A KEGG organism pathway
Organism: Clostridium scindens (Prokaryotes > Bacteria > Clostridia > Lachnoclostridium)

Genes:
recJ (HDCHBGLK_03417): Single-stranded-DNA-specific exonuclease RecJ [K07462; EC 3.1.-.-]
ssb_1 (HDCHBGLK_01372): Single-stranded DNA-binding protein [K03111]
ssb_2 (HDCHBGLK_02078): Single-stranded DNA-binding protein [K03111]
recF_2 (HDCHBGLK_01198): DNA replication and repair protein RecF [K03629]
recO (HDCHBGLK_00195): DNA repair protein RecO [K03584]
recR (HDCHBGLK_01311): Recombination protein RecR [K06187]
recA (HDCHBGLK_03173): Protein RecA [K03553]
polA_3 (HDCHBGLK_02904): DNA polymerase I [K02335; EC 2.7.7.7]
ruvA (HDCHBGLK_03194): Holliday junction ATP-dependent DNA helicase RuvA [K03550]
ruvB (HDCHBGLK_03193): Holliday junction ATP-dependent DNA helicase RuvB [K03551; EC 5.6.2.4]
recG (HDCHBGLK_03181): ATP-dependent DNA helicase RecG [K03655; EC 5.6.2.4]
recD2_2 (HDCHBGLK_03677): ATP-dependent RecD-like DNA helicase [K03581; EC 3.1.11.5]
dnaE (HDCHBGLK_01448): DNA polymerase III subunit alpha [K02337; EC 2.7.7.7]
polC_2 (HDCHBGLK_02343): DNA polymerase III PolC-type [K03763; EC 2.7.7.7]
dnaN (HDCHBGLK_01196): DNA polymerase III subunit beta [K02338; EC 2.7.7.7]
dnaX_2 (HDCHBGLK_01309): DNA polymerase III subunit gamma/tau [K02343; EC 2.7.7.7]
HDCHBGLK_02318: hypothetical protein [K02340; EC 2.7.7.7]
dnaX_1 (HDCHBGLK_01008): DNA polymerase III subunit tau [K02341; EC 2.7.7.7]
priA (HDCHBGLK_01841): Primosomal protein N' [K04066; EC 5.6.2.4]

The pathway described above: Homologous recombination - Clostridium scindens
KEGG pathway csci03440
Class: Genetic Information Processing > Replication and repair
Pectin (220):
Peaxi162Scf00016g03350, Peaxi162Scf00052g01011, Peaxi162Scf01629g00003, Peaxi162Scf00146g00413, Peaxi162Scf00207g01364, Peaxi162Scf00583g00111, Peaxi162Scf00362g00645, Peaxi162Scf00086g01015, Peaxi162Scf00223g01211, Peaxi162Scf00021g00921, Peaxi162Scf00646g00514, Peaxi162Scf01107g00001, Peaxi162Scf00126g00232, Peaxi162Scf00017g00288, Peaxi162Scf00455g00811, Peaxi162Scf00003g02932, Peaxi162Scf00045g01238, Peaxi162Scf00097g00072, Peaxi162Scf00206g00125, Peaxi162Scf00008g01716, Peaxi162Scf00013g00082, Peaxi162Scf00096g01837, Peaxi162Scf00071g00536, Peaxi162Scf00059g00069, Peaxi162Scf00325g00025,
Peaxi162Scf00944g00026, Peaxi162Scf00583g00122, Peaxi162Scf00045g01120, Peaxi162Scf00167g01017, Peaxi162Scf00287g00151, Peaxi162Scf00530g00118, Peaxi162Scf00534g00058, Peaxi162Scf00038g02252, Peaxi162Scf00328g00119, Peaxi162Scf00600g00057, Peaxi162Scf00451g00932, Peaxi162Scf01160g00141, Peaxi162Scf00016g00624, Peaxi162Scf00548g00321, Peaxi162Scf00045g01233, Peaxi162Scf00012g01814, Peaxi162Scf00069g01341, Peaxi162Scf00750g00057, Peaxi162Scf00427g00114, Peaxi162Scf00047g00636, Peaxi162Scf00001g00311, Peaxi162Scf00616g00418, Peaxi162Scf00036g02020, Peaxi162Scf00399g00410, Peaxi162Scf00178g00097,
Peaxi162Scf00685g00121, Peaxi162Scf00198g00612, Peaxi162Scf00097g00073, Peaxi162Scf00041g00432, Peaxi162Scf00013g00034, Peaxi162Scf00177g00216, Peaxi162Scf00483g00001, Peaxi162Scf00452g00008, Peaxi162Scf00338g00230, Peaxi162Scf00119g00015, Peaxi162Scf00330g00310, Peaxi162Scf03375g00003, Peaxi162Scf00013g02711, Peaxi162Scf00206g01623, Peaxi162Scf00110g00720, Peaxi162Scf00084g01118, Peaxi162Scf00041g00319, Peaxi162Scf00003g05386, Peaxi162Scf00222g00330, Peaxi162Scf00770g00029, Peaxi162Scf00042g02513, Peaxi162Scf00041g00433, Peaxi162Scf00310g00525, Peaxi162Scf00287g00153, Peaxi162Scf00003g05317,
Peaxi162Scf00152g00433, Peaxi162Scf00026g02510, Peaxi162Scf00149g00518, Peaxi162Scf00134g02024, Peaxi162Scf00498g00314, Peaxi162Scf00338g00812, Peaxi162Scf00310g00517, Peaxi162Scf00439g00529, Peaxi162Scf00140g01342, Peaxi162Scf00399g00016, Peaxi162Scf00199g01019, Peaxi162Scf00016g00355, Peaxi162Scf00241g00524, Peaxi162Scf00013g00287, Peaxi162Scf00618g00418, Peaxi162Scf00330g01221, Peaxi162Scf00661g00017, Peaxi162Scf00038g00011, Peaxi162Scf31034g00001, Peaxi162Scf00003g03636, Peaxi162Scf00320g00013, Peaxi162Scf00322g00039, Peaxi162Scf00444g00618, Peaxi162Scf00009g00336, Peaxi162Scf00038g00223,
Peaxi162Scf00452g00005, Peaxi162Scf00001g00201, Peaxi162Scf00145g00220, Peaxi162Scf00138g00716, Peaxi162Scf00111g00121, Peaxi162Scf00140g01345, Peaxi162Scf00454g00415, Peaxi162Scf00126g00107, Peaxi162Scf00128g00642, Peaxi162Scf00368g00614, Peaxi162Scf00036g00192, Peaxi162Scf00013g00288, Peaxi162Scf00500g00310, Peaxi162Scf00157g00117, Peaxi162Scf00047g00226, Peaxi162Scf00174g00026, Peaxi162Scf00384g01214, Peaxi162Scf00901g00417, Peaxi162Scf00943g00015, Peaxi162Scf00393g00066, Peaxi162Scf00089g01019, Peaxi162Scf00054g02320, Peaxi162Scf00038g02343, Peaxi162Scf00065g00029, Peaxi162Scf00703g00230,
Peaxi162Scf00110g00715, Peaxi162Scf00646g00513, Peaxi162Scf00360g00419, Peaxi162Scf00461g00310, Peaxi162Scf00515g00134, Peaxi162Scf00376g00215, Peaxi162Scf00171g00722, Peaxi162Scf00136g01916, Peaxi162Scf00037g01522, Peaxi162Scf00581g00051, Peaxi162Scf00451g00934, Peaxi162Scf00071g00212, Peaxi162Scf00178g01015, Peaxi162Scf00069g01425, Peaxi162Scf00149g00225, Peaxi162Scf01287g00111, Peaxi162Scf00041g00519, Peaxi162Scf01130g00019, Peaxi162Scf00294g00122, Peaxi162Scf00911g00110, Peaxi162Scf00354g00054, Peaxi162Scf00368g00919, Peaxi162Scf00206g01114, Peaxi162Scf00184g00079, Peaxi162Scf00883g01113,
Peaxi162Scf00020g01818, Peaxi162Scf00118g00042, Peaxi162Scf00177g00023, Peaxi162Scf00064g00062, Peaxi162Scf00328g01110, Peaxi162Scf00045g01119, Peaxi162Scf00247g00320, Peaxi162Scf00374g00724, Peaxi162Scf00954g00006, Peaxi162Scf00209g00330, Peaxi162Scf00136g02010, Peaxi162Scf00012g00179, Peaxi162Scf00363g00522, Peaxi162Scf00057g02414, Peaxi162Scf00059g00068, Peaxi162Scf00045g01123, Peaxi162Scf00606g00025, Peaxi162Scf00153g01324, Peaxi162Scf00547g00109, Peaxi162Scf01623g00010, Peaxi162Scf00612g00023, Peaxi162Scf00286g00447, Peaxi162Scf00065g01214, Peaxi162Scf00199g00105, Peaxi162Scf00771g00010,
Peaxi162Scf00041g00314, Peaxi162Scf00385g00108, Peaxi162Scf00450g00859, Peaxi162Scf01221g00034, Peaxi162Scf00194g00220, Peaxi162Scf00313g00055, Peaxi162Scf00253g00324, Peaxi162Scf00041g00434, Peaxi162Scf00001g00373, Peaxi162Scf00872g00039, Peaxi162Scf01441g00017, Peaxi162Scf00129g00535, Peaxi162Scf00083g01219, Peaxi162Scf00167g01016, Peaxi162Scf00517g00422, Peaxi162Scf00038g01528, Peaxi162Scf00646g00325, Peaxi162Scf00053g02314, Peaxi162Scf01494g00010, Peaxi162Scf00047g01322, Peaxi162Scf01254g00024, Peaxi162Scf00420g00140, Peaxi162Scf00451g00933, Peaxi162Scf00017g03259, Peaxi162Scf00037g00333,
Peaxi162Scf00399g00041, Peaxi162Scf00041g00431, Peaxi162Scf00065g01216, Peaxi162Scf00883g01012, Peaxi162Scf00287g01514, Peaxi162Scf00763g00434, Peaxi162Scf00140g01335, Peaxi162Scf00036g00193, Peaxi162Scf00241g00419, Peaxi162Scf00027g02616, Peaxi162Scf00750g00412, Peaxi162Scf00988g00018, Peaxi162Scf00750g00056, Peaxi162Scf00717g00314, Peaxi162Scf00207g01052, Peaxi162Scf00089g00132, Peaxi162Scf01161g00326, Peaxi162Scf00001g03910, Peaxi162Scf00176g01639, Peaxi162Scf00493g00319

__Your objective__.
Everything from the first line of the data through the line containing "recO (HDCHBGLK_00195): DNA" should be echoed exactly. Add nothing.

__Solved problem__.
A KEGG organism pathway
Organism: Clostridium scindens (Prokaryotes > Bacteria > Clostridia > Lachnoclostridium)

Genes:
recJ (HDCHBGLK_03417): Single-stranded-DNA-specific exonuclease RecJ [K07462; EC 3.1.-.-]
ssb_1 (HDCHBGLK_01372): Single-stranded DNA-binding protein [K03111]
ssb_2 (HDCHBGLK_02078): Single-stranded DNA-binding protein [K03111]
recF_2 (HDCHBGLK_01198): DNA replication and repair protein RecF [K03629]
recO (HDCHBGLK_00195): DNA repair protein RecO [K03584]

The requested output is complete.